Aromatic amino acid biosynthesis in Ottowia oryzae KADR8-3

Genome GCF_003008535.1 (Betaproteobacteria); 19 of 23 orthologous groups present.

- AroG1, 3-deoxy-D-arabino-heptulosonate 7-phosphate (DAHP) synthase (COG0722; EC 2.5.1.54): C6570_RS03340 (WP_106701957.1, 363 aa), C6570_RS06680 (WP_106702522.1, 374 aa)
- AroG2, 3-deoxy-D-arabino-heptulosonate 7-phosphate (DAHP) synthase (COG3200; EC 2.5.1.54): C6570_RS15745 (WP_106704055.1, 464 aa)
- AroB, 3-dehydroquinate synthetase (COG0337; EC 4.2.3.4): C6570_RS16905 (WP_106704260.1, 368 aa)
- AroQ, 3-dehydroquinate dehydratase (COG0757; EC 4.2.1.10): C6570_RS02885 (WP_106701877.1, 154 aa)
- AroE, Shikimate 5-dehydrogenase (COG0169; EC 1.1.1.25): C6570_RS02900 (WP_106701880.1, 280 aa)
- AroK, Shikimate kinase (COG0703; EC 2.7.1.71): C6570_RS16910 (WP_106704775.1, 191 aa)
- AroA, 5-enolpyruvylshikimate-3-phosphate synthase (COG0128; EC 2.5.1.19): C6570_RS07900 (WP_106702725.1, 672 aa)
- AroC, Chorismate synthase (COG0082; EC 4.2.3.5): C6570_RS15165 (WP_106703961.1, 358 aa)
- PheA, Chorismate mutase (COG1605; EC 5.4.99.5): C6570_RS07910 (WP_106702727.1, 368 aa)
- PheA2, Prephenate dehydratase (COG0077; EC 4.2.1.51): C6570_RS07910 (WP_106702727.1, 368 aa)
- TyrA, Prephenate dehydrogenase (COG0287; EC 1.3.1.12): C6570_RS07905 (WP_106702726.1, 290 aa)
- TrpE, Anthranilate/para-aminobenzoate synthases component I (COG0147; EC 2.6.1.85): C6570_RS01665 (WP_106701470.1, 502 aa)
- PabA, Anthranilate/para-aminobenzoate synthase component II (glutamine amidotransferase) (COG0512; EC 2.6.1.85): C6570_RS01655 (WP_106701465.1, 191 aa)
- TrpD, Anthranilate phosphoribosyltransferase glycosyltransferase domain (COG0547; EC 2.4.2.18): C6570_RS01640 (WP_106701459.1, 343 aa), C6570_RS09385 (WP_106702967.1, 315 aa)
- TrpF, Phosphoribosylanthranilate isomerase (COG0135; EC 5.3.1.24): C6570_RS13190 (WP_106703628.1, 244 aa)
- TrpC, Indole-3-glycerol phosphate synthase (COG0134; EC 4.1.1.48): C6570_RS01635 (WP_106701457.1, 270 aa)
- TrpA, Tryptophan synthase alpha chain (COG0159; EC 4.2.1.20): C6570_RS13200 (WP_106703630.1, 269 aa)
- TrpB, Tryptophan synthase beta chain (COG0133; EC 4.2.1.20): C6570_RS13195 (WP_106703629.1, 426 aa)
- TrpB2, Predicted alternative tryptophan synthase beta-subunit (paralog of TrpB) (COG1350; EC 4.2.1.20): C6570_RS07665 (WP_106702688.1, 454 aa)
Not found in this genome: AroGA (COG2876), AroD (COG0710), AroK2 (COG1685), AroH (COG4401)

+++

- **WHAT THE TASK ASKS**
Check each line of the entries above for the word "component". List the ones that have it.

- **OUTPUT FOR THIS EXERCISE**
- TrpE, Anthranilate/para-aminobenzoate synthases component I (COG0147; EC 2.6.1.85): C6570_RS01665 (WP_106701470.1, 502 aa)
- PabA, Anthranilate/para-aminobenzoate synthase component II (glutamine amidotransferase) (COG0512; EC 2.6.1.85): C6570_RS01655 (WP_106701465.1, 191 aa)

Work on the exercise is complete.